- [Stored data entries]
■ ■ ■

L-lysine biosynthesis I
- Pyruvate + L-Aspartate 4-semialdehyde => 2 H2O + H+ + 2,3-Dihydrodipicolinate in the cytosol. L Aspartate 4 semialdehyde hydro lyase adding pyruvate and cyclizing (EC 4.2.1.52), encoded by Aeromonas_bestiarum_S23_bc23__testmultiplegenomes.RAST.CDS.2821 or Aeromonas_bestiarum_S23_bc23__testmultiplegenomes.RAST.CDS.4248.

2-deoxy-D-glucose 6-phosphate degradation
- H2O + 2 Deoxy D glucose 6 phosphate C6H11O8P => H+ + Phosphate + 2 Deoxy D glucose C6H12O5 in the cytosol. 2 Deoxy D glucose 6 phosphate phosphohydrolase (EC 3.1.3.68), encoded by Aeromonas_bestiarum_S23_bc23__testmultiplegenomes.RAST.CDS.1559.

L-valine degradation I
- FADH2 + 2-Methylprop-2-enoyl-CoA => H+ + FAD + Isobutyryl-CoA in the cytosol. isobutyryl CoA dehydrogenase (EC 1.3.8.-), encoded by Aeromonas_bestiarum_S23_bc23__testmultiplegenomes.RAST.CDS.1602.

phenylmercury acetate degradation
- NADP+ + hg <=> H+ + NADPH + Mercury charged 2 in the cytosol. Hg NADP plus oxidoreductase (EC 1.16.1.1), encoded by Aeromonas_bestiarum_S23_bc23__testmultiplegenomes.RAST.CDS.2054.

Benzoate degradation
- H2O + 5-Oxo-4,5-dihydrofuran-2-acetate => H+ + 3-Oxoadipate in the cytosol. 4 carboxymethylbut 3 en 4 olide enol lactonohydrolase (EC 3.1.1.24), encoded by Aeromonas_bestiarum_S23_bc23__testmultiplegenomes.RAST.CDS.815 or Aeromonas_bestiarum_S23_bc23__testmultiplegenomes.RAST.CDS.1915 or Aeromonas_bestiarum_S23_bc23__testmultiplegenomes.RAST.CDS.2001.

Aminobenzoate degradation
- H2O + 4-nitrophenyl phosphate(2-) => Phosphate + 4-Nitrophenol in the cytosol. 4 Nitrophenyl phosphate phosphohydrolase (EC 3.1.3.1, 3.1.3.2, 3.1.3.41), encoded by Aeromonas_bestiarum_S23_bc23__testmultiplegenomes.RAST.CDS.742 or Aeromonas_bestiarum_S23_bc23__testmultiplegenomes.RAST.CDS.741.

Biosynthesis of siderophore group nonribosomal peptides
- H2O + Isochorismate => Pyruvate + 2,3-Dihydro-2,3-dihydroxybenzoate in the cytosol. Isochorismate pyruvate hydrolase (EC 3.3.2.1), encoded by Aeromonas_bestiarum_S23_bc23__testmultiplegenomes.RAST.CDS.1680 or (Aeromonas_bestiarum_S23_bc23__testmultiplegenomes.RAST.CDS.907 or Aeromonas_bestiarum_S23_bc23__testmultiplegenomes.RAST.CDS.2748 or Aeromonas_bestiarum_S23_bc23__testmultiplegenomes.RAST.CDS.288).

Selenocompound metabolism
- ATP + H2O + Selenide => 2 H+ + Phosphate + AMP + Selenophosphate in the cytosol. ATP selenide water phosphotransferase (EC 2.7.9.3), encoded by Aeromonas_bestiarum_S23_bc23__testmultiplegenomes.RAST.CDS.1447.

aminopropanol phosphate biosynthesis II
- H+ + L-2-Amino-3-oxobutanoate => CO2 + Aminoacetone in the cytosol. R03758, encoded by Aeromonas_bestiarum_S23_bc23__testmultiplegenomes.RAST.CDS.3255.

Cyanoamino acid metabolism
- L-Glutamate + L-3-Cyanoalanine <=> H2O + Gamma-Glutamyl-beta-cyanoalanine in the cytosol. 5 Glutamyl peptide amino acid 5 glutamyltransferase (EC 2.3.2.2), encoded by Aeromonas_bestiarum_S23_bc23__testmultiplegenomes.RAST.CDS.480.

rubber biosynthesis
- Isopentenyl diphosphate + Farnesyl diphosphate => H+ + Diphosphate + Trans,trans,cis-Geranylgeranyl diphosphate in the cytosol. Farnesyl diphosphate Isopentenyl diphosphate farnesyl cistransferase (EC 2.5.1.-), encoded by Aeromonas_bestiarum_S23_bc23__testmultiplegenomes.RAST.CDS.2492.

Butirosin and neomycin biosynthesis
- 2 H+ + NADPH + FMN => NADP+ + Reduced FMN in the cytosol. FMNH2 NADP plus oxidoreductase (EC 1.5.1.-, 1.5.1.29, 1.5.1.38), encoded by Aeromonas_bestiarum_S23_bc23__testmultiplegenomes.RAST.CDS.1768.

superpathway of purine nucleotides de novo biosynthesis II
- ATP + Formate + N1-(5-Phospho-D-ribosyl)glycinamide => H+ + ADP + Phosphate + N2-Formyl-N1-(5-phospho-D-ribosyl)glycinamide in the cytosol. glycinamide ribonucleotide transformylase (EC 2.1.2.-), encoded by Aeromonas_bestiarum_S23_bc23__testmultiplegenomes.RAST.CDS.1558.

formaldehyde oxidation II (glutathione-dependent)
- NADP+ + Hydroxymethylglutathione <=> H+ + NADPH + S-Formylglutathione in the cytosol. S hydroxymethylglutathione NADP plus oxidoreductase (EC 1.1.1.284), encoded by Aeromonas_bestiarum_S23_bc23__testmultiplegenomes.RAST.CDS.3548.

adenosylcobalamin biosynthesis II (aerobic)
- S-Adenosyl-L-methionine + Uroporphyrinogen III <=> H+ + S-Adenosyl-L-homocysteine + pre1 in the cytosol. S adenosyl L methionine uroporphyrinogen III C methyltransferase (EC 2.1.1.107), encoded by Aeromonas_bestiarum_S23_bc23__testmultiplegenomes.RAST.CDS.4456 or Aeromonas_bestiarum_S23_bc23__testmultiplegenomes.RAST.CDS.3878 or Aeromonas_bestiarum_S23_bc23__testmultiplegenomes.RAST.CDS.113 or Aeromonas_bestiarum_S23_bc23__testmultiplegenomes.RAST.CDS.112.
- S-Adenosyl-L-methionine + pre1 <=> S-Adenosyl-L-homocysteine + Dihydrosirohydrochlorin in the cytosol. S adenosyl L methionine precorrin 1 C methyltransferase (EC 2.1.1.107), encoded by Aeromonas_bestiarum_S23_bc23__testmultiplegenomes.RAST.CDS.113 or Aeromonas_bestiarum_S23_bc23__testmultiplegenomes.RAST.CDS.112 or Aeromonas_bestiarum_S23_bc23__testmultiplegenomes.RAST.CDS.4456 or Aeromonas_bestiarum_S23_bc23__testmultiplegenomes.RAST.CDS.3878.

ophiobolin F biosynthesis
- Isopentenyl diphosphate + Geranylgeranyl diphosphate => H+ + Diphosphate + All trans Pentaprenyl diphosphate in the cytosol. geranylgeranyl diphosphate isopentenyl diphosphate transtransferase (EC 2.5.1.81), encoded by Aeromonas_bestiarum_S23_bc23__testmultiplegenomes.RAST.CDS.2787.

glycerol degradation I
- Glycerol [cytosol] <=> Glycerol [extracellular space]. RXN0 1683cemaizeexpGLYCEROL, encoded by Aeromonas_bestiarum_S23_bc23__testmultiplegenomes.RAST.CDS.1938.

■ ■ ■

- [PROMPT]
Set down exactly the lines of the data above, beginning with the line that has "adenosylcobalamin biosynthesis II (aerobic)" and ending with the line that has "glycerol degradation I", and no others.

- [OUTPUT OF THE TASK]
adenosylcobalamin biosynthesis II (aerobic)
- S-Adenosyl-L-methionine + Uroporphyrinogen III <=> H+ + S-Adenosyl-L-homocysteine + pre1 in the cytosol. S adenosyl L methionine uroporphyrinogen III C methyltransferase (EC 2.1.1.107), encoded by Aeromonas_bestiarum_S23_bc23__testmultiplegenomes.RAST.CDS.4456 or Aeromonas_bestiarum_S23_bc23__testmultiplegenomes.RAST.CDS.3878 or Aeromonas_bestiarum_S23_bc23__testmultiplegenomes.RAST.CDS.113 or Aeromonas_bestiarum_S23_bc23__testmultiplegenomes.RAST.CDS.112.
- S-Adenosyl-L-methionine + pre1 <=> S-Adenosyl-L-homocysteine + Dihydrosirohydrochlorin in the cytosol. S adenosyl L methionine precorrin 1 C methyltransferase (EC 2.1.1.107), encoded by Aeromonas_bestiarum_S23_bc23__testmultiplegenomes.RAST.CDS.113 or Aeromonas_bestiarum_S23_bc23__testmultiplegenomes.RAST.CDS.112 or Aeromonas_bestiarum_S23_bc23__testmultiplegenomes.RAST.CDS.4456 or Aeromonas_bestiarum_S23_bc23__testmultiplegenomes.RAST.CDS.3878.

ophiobolin F biosynthesis
- Isopentenyl diphosphate + Geranylgeranyl diphosphate => H+ + Diphosphate + All trans Pentaprenyl diphosphate in the cytosol. geranylgeranyl diphosphate isopentenyl diphosphate transtransferase (EC 2.5.1.81), encoded by Aeromonas_bestiarum_S23_bc23__testmultiplegenomes.RAST.CDS.2787.

glycerol degradation I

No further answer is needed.